Seit rund 10 Jahren darf ich nun schon an der Spitze des NÖ Kulturforums stehen.

Mein Einstieg als Vorstandsmitglied erfolgte noch unter der Obmannschaft von Angelika Bäumer. Ihr folgten jeweils sozialdemokratische Landtagsabgeordnete als Vorsitzende, so Helmut Cerwenka, Josef Jahrmann und Dr. Siegfried Nasko.

Nachdem Siegfried Nasko nach großem kulturpolitischen Einsatz auf Stadtebene (St. Pölten) und Landesebene aus persönlichen Gründen für uns alle überraschend seine Funktion zurücklegte, habe ich mich als damaliger Kultursprecher im NÖ Landtag verpflichtet gefühlt, das Ruder im NÖ Kulturforum in die Hand zu nehmen und es vor einem möglichen Auslaufen zu bewahren. Hätten mich nicht einige tatkräftige Persönlichkeiten aus den Regionen Niederösterreichs dabei unterstützt, wäre dies wohl auch passiert.

Zu diesen Wegbegleitern zähle ich natürlich zuvorderst Gotthard Fellerer aus Wr. Neustadt.

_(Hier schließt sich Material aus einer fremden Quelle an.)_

HL.SW.v1.0.G015180 HL.SW.v1.0.G003473 HL.SW.v1.0.G029228 HL.SW.v1.0.G043100 HL.SW.v1.0.G008950 HL.SW.v1.0.G028266 HL.SW.v1.0.G017639 HL.SW.v1.0.G004061 HL.SW.v1.0.G022761 HL.SW.v1.0.G021092 HL.SW.v1.0.G035157 HL.SW.v1.0.G022929 HL.SW.v1.0.G035248 HL.SW.v1.0.G027514 HL.SW.v1.0.G021982 HL.SW.v1.0.G006047 HL.SW.v1.0.G000595 HL.SW.v1.0.G036719 HL.SW.v1.0.G008115 HL.SW.v1.0.G039833 HL.SW.v1.0.G017224 HL.SW.v1.0.G028176 HL.SW.v1.0.G037186 HL.SW.v1.0.G027493 HL.SW.v1.0.G005518
HL.SW.v1.0.G014600 HL.SW.v1.0.G038257 HL.SW.v1.0.G046431 HL.SW.v1.0.G030420 HL.SW.v1.0.G003695 HL.SW.v1.0.G012134 HL.SW.v1.0.G016968 HL.SW.v1.0.G027242 HL.SW.v1.0.G001325 HL.SW.v1.0.G041528 HL.SW.v1.0.G016958 HL.SW.v1.0.G046491 HL.SW.v1.0.G036781 HL.SW.v1.0.G044476 HL.SW.v1.0.G036612 HL.SW.v1.0.G043956 HL.SW.v1.0.G037930 HL.SW.v1.0.G026362 HL.SW.v1.0.G024135 HL.SW.v1.0.G036600 HL.SW.v1.0.G005888 HL.SW.v1.0.G041789 HL.SW.v1.0.G021672 HL.SW.v1.0.G019964 HL.SW.v1.0.G021031
HL.SW.v1.0.G008326 HL.SW.v1.0.G022946 HL.SW.v1.0.G029775 HL.SW.v1.0.G031650 HL.SW.v1.0.G040081 HL.SW.v1.0.G017517 HL.SW.v1.0.G036415 HL.SW.v1.0.G018400 HL.SW.v1.0.G007001 HL.SW.v1.0.G010835 HL.SW.v1.0.G018479 HL.SW.v1.0.G010204 HL.SW.v1.0.G044030 HL.SW.v1.0.G041600 HL.SW.v1.0.G026632 HL.SW.v1.0.G043061 HL.SW.v1.0.G036469 HL.SW.v1.0.G011409 HL.SW.v1.0.G042078 HL.SW.v1.0.G013507 HL.SW.v1.0.G026306 HL.SW.v1.0.G013055 HL.SW.v1.0.G037723 HL.SW.v1.0.G003424 HL.SW.v1.0.G038714
HL.SW.v1.0.G004449 HL.SW.v1.0.G042639 HL.SW.v1.0.G042264 HL.SW.v1.0.G001067 HL.SW.v1.0.G032537 HL.SW.v1.0.G015274 HL.SW.v1.0.G021275 HL.SW.v1.0.G033964 HL.SW.v1.0.G006605 HL.SW.v1.0.G003880 HL.SW.v1.0.G038503 HL.SW.v1.0.G000614 HL.SW.v1.0.G028524 HL.SW.v1.0.G010946 HL.SW.v1.0.G012574 HL.SW.v1.0.G007789 HL.SW.v1.0.G040252 HL.SW.v1.0.G014916 HL.SW.v1.0.G018053 HL.SW.v1.0.G015139 HL.SW.v1.0.G038356 HL.SW.v1.0.G008816 HL.SW.v1.0.G016895 HL.SW.v1.0.G020536 HL.SW.v1.0.G035197
HL.SW.v1.0.G042518 HL.SW.v1.0.G031347 HL.SW.v1.0.G005969 HL.SW.v1.0.G043570 HL.SW.v1.0.G017876 HL.SW.v1.0.G040713 HL.SW.v1.0.G004026 HL.SW.v1.0.G033528 HL.SW.v1.0.G040690 HL.SW.v1.0.G000618 HL.SW.v1.0.G014904 HL.SW.v1.0.G043373 HL.SW.v1.0.G045595 HL.SW.v1.0.G013975 HL.SW.v1.0.G043588 HL.SW.v1.0.G015916 HL.SW.v1.0.G033286 HL.SW.v1.0.G036689 HL.SW.v1.0.G025630 HL.SW.v1.0.G045294 HL.SW.v1.0.G002482 HL.SW.v1.0.G044531 HL.SW.v1.0.G044122 HL.SW.v1.0.G036903 HL.SW.v1.0.G013986
HL.SW.v1.0.G006995 HL.SW.v1.0.G004018 HL.SW.v1.0.G006793 HL.SW.v1.0.G014408 HL.SW.v1.0.G042542 HL.SW.v1.0.G031701 HL.SW.v1.0.G028690 HL.SW.v1.0.G017099 HL.SW.v1.0.G021028 HL.SW.v1.0.G013099 HL.SW.v1.0.G006631 HL.SW.v1.0.G018076 HL.SW.v1.0.G003680 HL.SW.v1.0.G016577 HL.SW.v1.0.G043399 HL.SW.v1.0.G042737 HL.SW.v1.0.G008967 HL.SW.v1.0.G007128 HL.SW.v1.0.G040186 HL.SW.v1.0.G037399 HL.SW.v1.0.G009718 HL.SW.v1.0.G006888 HL.SW.v1.0.G026218 HL.SW.v1.0.G005279 HL.SW.v1.0.G042912
HL.SW.v1.0.G038231 HL.SW.v1.0.G025144 HL.SW.v1.0.G001095 HL.SW.v1.0.G019065 HL.SW.v1.0.G044260 HL.SW.v1.0.G011996 HL.SW.v1.0.G013304 HL.SW.v1.0.G018901 HL.SW.v1.0.G044944 HL.SW.v1.0.G013802 HL.SW.v1.0.G011894 HL.SW.v1.0.G029469 HL.SW.v1.0.G029414 HL.SW.v1.0.G046088 HL.SW.v1.0.G019193 HL.SW.v1.0.G006349 HL.SW.v1.0.G032820 HL.SW.v1.0.G028385 HL.SW.v1.0.G017929 HL.SW.v1.0.G009214 HL.SW.v1.0.G012128 HL.SW.v1.0.G002949 HL.SW.v1.0.G038692 HL.SW.v1.0.G001426 HL.SW.v1.0.G010338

Dazu gehören die St. Pöltner Mag. Thomas Pulle (Obmannstellvertreter), Mag. Thomas Lösch, Dr. Thomas Karl (Schriftführer) und Elisabeth Schwarzinger (Kassierin). Aus der Stadt Krems gehören Hofrat Dr. Hans Angerer und Mag. Klaus Bergmaier zu diesem Kreis, ebenso Vorstandsmitglieder aus den nö. Regionen, zu nennen etwa Alfred Zach aus Schwechat, Dr. Michael Rosecker aus Wr. Neustadt , NR Vbgm. Ulrike Königsberger-Ludwig, Kulturreferentin in Amstetten, oder die EU-Abgeordnete Karin Kadenbach aus dem Bezirk Korneuburg.

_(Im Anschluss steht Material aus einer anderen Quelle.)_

MapMan bin: Protein homeostasis > proteolysis > serine-type peptidase activities > S8-class protease (subtilisin) families > protease (SBT2)
Species: Glycine max
Database: MapMan bin assignment (MapMan store resource 533)
Identifier: 19.4.2.1.2
Parent terms: is a Protein homeostasis > proteolysis > serine-type peptidase activities > S8-class protease (subtilisin) families

Genes assigned to this bin (10):
LOC100787619 LOC100814065 LOC100776104 glyma.05g170700 LOC100798915 LOC100784999 glyma.17g010300 LOC100820468 LOC100796456 LOC100814261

Ein kurzer Blick in die Zukunft sagt uns, dass weiterhin viel zu tun bleibt.

Beispielhaft gehe ich auf das aktuelle Projekt „Lerchenfeld wie es wirklich ist" ein, eine Auftragsarbeit, die sich mit jenem Kremser Stadtteil beschäftigt, der vor 75 Jahren in der Nazi-Ära anlässlich des Aufbaus der heutigen voestalpine Krems als Arbeitersiedlung gegründet und fast ausschließlich mit Arbeiter- und Angestelltenfamilien –„ Migranten" - aus der Steiermark - besiedelt wurde; der jahrzehntelang durch großes kulturelles Engagement und Bildungsbewusstsein der Arbeiterschaft herausstach; der heute der Stadtteil mit dem größten Migrantenanteil von Krems ist; der sich jetzt mit einer multi-ethnischen und multi-religiösen Prägung völlig anders darstellt als noch vor einigen Jahrzehnten; und der durch einen polizeilichen Todesschuss auf einen jugendlichen Supermarkteinbrecher zu Unrecht in die negativen Schlagzeilen der Sensationsmedien geriet. Ein Stadtteil, in dem es eine Koloman-Wallisch-Straße samt von den Sozialdemokraten errichtetem Gedenkstein genauso gibt wie eine rumänische Baptistenkirche, eine überdimensionierte römisch-katholische Pfarrkirche genauso wie ein vom Arbeiterheim zum KS/Kultur-Sozial-Zentrum mutiertes Volksheim gibt. Ein Stadtteil, der den Wandel von der Grundstoff- zur High-Tech-Industrie vollzogen hat, der mit seiner hohen Wohnqualität einerseits und seinen schwelenden Integrationsproblemen andererseits von sich reden macht – ein Phänomen, dessen sich das NÖ Kulturforum mit einem Foto- und Diskussionsprojekt beispielhaft auch für andere soziologische Entwicklungen im Lande annimmt.

Abschließend soll nicht unerwähnt bleiben, dass die Arbeit des NÖ Kulturforums nur möglich ist, weil dieses einerseits von der Kulturabteilung der NÖ Landesregierung Jahr für Jahr zuverlässig dotiert und gefördert wird, andererseits von einigen wenigen Unermüdlichen in ungezählten und unbezahlten Stunden ihrer Freizeit getragen wird.

Dafür möchte ich als Obmann meinen Dank sagen. Ebenso danke ich all jenen Niederösterreicherinnen und Niederösterreichern, die sich für unsere Arbeit interessieren, unsere Projekte verfolgen und unsere Ausstellungen und Veranstaltungen besuchen, die mit ihrem Interesse und ihrer Teilnahme dazu beitragen, Kultur zu vermitteln – „Kultur vor der Haustür", wie unser Motto so treffend sagt.